Этим «а вдруг» ходатай доил папу около трех месяцев, но толку никакого не вышло. Каждую неделю обнаруживалась новая «рука», которая требовала мзды, и рука отца устала давать. В один прекрасный день ходатай дал знать отцу, что уничтожить распоряжение о выселении невозможно, оно уже написано и подписано и лежит в должном месте. Но что же делать? Задержать — это обойдется во столько-то и столько-то. Папа дал столько-то и столько-то и задержал. Прошло несколько дней, и снова пришло известие, что бумага, несмотря на задержки, движется, и надо снова придержать ее. Папа снова дал столько-то и столько-то и снова задержал ее. Так дело и шло: ходатай стоял на страже и держал бумагу обеими руками, а бумага тем временем двигалась.

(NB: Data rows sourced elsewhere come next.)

Phosphatidylinositol phosphate metabolism in Homo sapiens
Subsystem of blankName (saracardoso/Metabolic_Models), a genome-scale metabolic model of Homo sapiens. It holds 8 reactions and 9 genes.

reaction | equation | compartment | EC | gene rule | PMID
Phosphatidylinositol-3,4-Bisphosphate 4-Phosphatase | H2O + phosphatidylinositol-4,5-bisphosphate <-> 1-phosphatidyl-1D-myo-inositol-5-phosphate + Pi | nucleus | 3.1.3.66 | - | 11756679, 7556092, 7567999, 9295334, 9356448
Phosphatidylinositol-3,4,5-Trisphosphate 3-Phosphatase | 1-phosphatidyl-1D-myo-inositol-5-phosphate + H2O -> PI pool + Pi | nucleus | 3.1.3.67 | - | 7556092, 9367831 Closed in the default model.
Phospholipase D | H2O + PI pool -> H+ + inositol + phosphatidate-LD-PI pool | cytosol | 3.1.4.4 | PLD2 | 3135804 Closed in the default model.
Phospholipase D | H2O + PI pool -> H+ + inositol + phosphatidate-LD-PI pool | endoplasmic reticulum | 3.1.4.4 | PLD1 | 3135804 Closed in the default model.
Phosphatidylinositol-3,4-Bisphosphate 4-Phosphatase | H2O + phosphatidylinositol-4,5-bisphosphate <-> Pi + 1-phosphatidyl-1D-myo-inositol-5-phosphate | mitochondria | 3.1.3.66 | OXSM | 11756679, 7556092, 7567999, 9295334, 9356448
1-Phosphatidylinositol 4-Kinase | ATP + 1-phosphatidyl-1D-myo-inositol-5-phosphate -> ADP + H+ + phosphatidylinositol-4,5-bisphosphate | mitochondria | 2.7.1.67 | PI4KB or PI4KA | 10358929, 11493657, 7961848, 9211928
1-Phosphatidylinositol-4-Phosphate 5-Kinase | ATP + phosphatidylinositol-3,5-bisphosphate -> ADP + H+ + phosphatidylinositol-3,4,5-trisphosphate | endoplasmic reticulum | 2.7.1.68 | PIP4K2A or PIP4K2C or PIP4K2B | 10231032, 10358929, 11493657, 9211928 Closed in the default model.
Phosphatidylinositol-3,4,5-Trisphosphate 3-Phosphatase | H2O + phosphatidylinositol-3,4,5-trisphosphate -> phosphatidylinositol-3,5-bisphosphate + Pi | endoplasmic reticulum | 3.1.3.67 | TPTE2 | 7556092 Closed in the default model.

Она двигалась медленно, шаг за шагом, незаметно для глаза, крадучись, как вор, но все же двигалась, и каждая задержка и остановка стоила отцу денег и, главное, ранила его самолюбие и изматывала силы: обивание порогов начальствующих лиц, бесплодная ходьба по инстанциям, тайные подарки, просьбы, лицемерие, унижение перед важными и бессердечными сановниками, отъявленными пьяницами, и перед наглыми щелкоперами, всякой мелкой сошкой, тайные встречи в грязных кабаках и бесконечные переговоры… Подобные поездки испортили отцу немало крови, и возвращаясь домой, он по два-три дня не вставал с постели. А поднявшись, затворялся один в своей комнате и часами шагал взад-вперед. Однажды в сумерках я увидел, как он стоит в углу перед маленьким кивотом и тихо плачет…
Немало седых волос на голове, немало морщин на лбу добавили ему эти дни.
Отец видел, что естественным путем спасение не придет, и стал уповать на милость Небес. Хлопотать он не перестал, ибо сказано: «И благословлю тебя во всем, что ни будешь делать»,[12] но в настоящее спасение больше не верил. Он тайно молился только о том, чтоб несчастье не торопилось прийти, а там, кто знает, может быть… Может быть, случится какое-нибудь чудо, манифест какой-нибудь, война или какое другое бедствие, которое заставит забыть про Йосю из Козеевки.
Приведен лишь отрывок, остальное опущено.